[Data for the task]
A KEGG organism pathway
Organism: Vreelandella titanicae (Prokaryotes > Bacteria > other Gammaproteobacteria > Vreelandella)
Only part of this genome's gene assignments is listed here.

## Reactions
O-1-Alk-1-enyl-2-acyl-sn-glycero-3-phosphoethanolamine => 1-(1-Alkenyl)-sn-glycero-3-phosphoethanolamine. O-1-Alk-1-enyl-2-acyl-sn-glycero-3-phosphoethanolamine + H2O <=> 1-(1-Alkenyl)-sn-glycero-3-phosphoethanolamine + Carboxylate (R07379, EC 3.1.1.4). Catalysed by phospholipase A1/A2: HZS52_13535.
1-Radyl-2-acyl-sn-glycero-3-phosphocholine => 1-Organyl-2-lyso-sn-glycero-3-phosphocholine. 1-Radyl-2-acyl-sn-glycero-3-phosphocholine + H2O <=> 1-Organyl-2-lyso-sn-glycero-3-phosphocholine + Carboxylate (R07387, EC 3.1.1.4). Catalysed by phospholipase A1/A2: HZS52_13535.

Name of this pathway: Ether lipid metabolism - Vreelandella titanicae
KEGG pathway htt00565
Class: Metabolism > Lipid metabolism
[/Data for the task]
#### Work instruction
Output the data above exactly, please, line for line.

#### Exercise result
A KEGG organism pathway
Organism: Vreelandella titanicae (Prokaryotes > Bacteria > other Gammaproteobacteria > Vreelandella)
Only part of this genome's gene assignments is listed here.

## Reactions
O-1-Alk-1-enyl-2-acyl-sn-glycero-3-phosphoethanolamine => 1-(1-Alkenyl)-sn-glycero-3-phosphoethanolamine. O-1-Alk-1-enyl-2-acyl-sn-glycero-3-phosphoethanolamine + H2O <=> 1-(1-Alkenyl)-sn-glycero-3-phosphoethanolamine + Carboxylate (R07379, EC 3.1.1.4). Catalysed by phospholipase A1/A2: HZS52_13535.
1-Radyl-2-acyl-sn-glycero-3-phosphocholine => 1-Organyl-2-lyso-sn-glycero-3-phosphocholine. 1-Radyl-2-acyl-sn-glycero-3-phosphocholine + H2O <=> 1-Organyl-2-lyso-sn-glycero-3-phosphocholine + Carboxylate (R07387, EC 3.1.1.4). Catalysed by phospholipase A1/A2: HZS52_13535.

Name of this pathway: Ether lipid metabolism - Vreelandella titanicae
KEGG pathway htt00565
Class: Metabolism > Lipid metabolism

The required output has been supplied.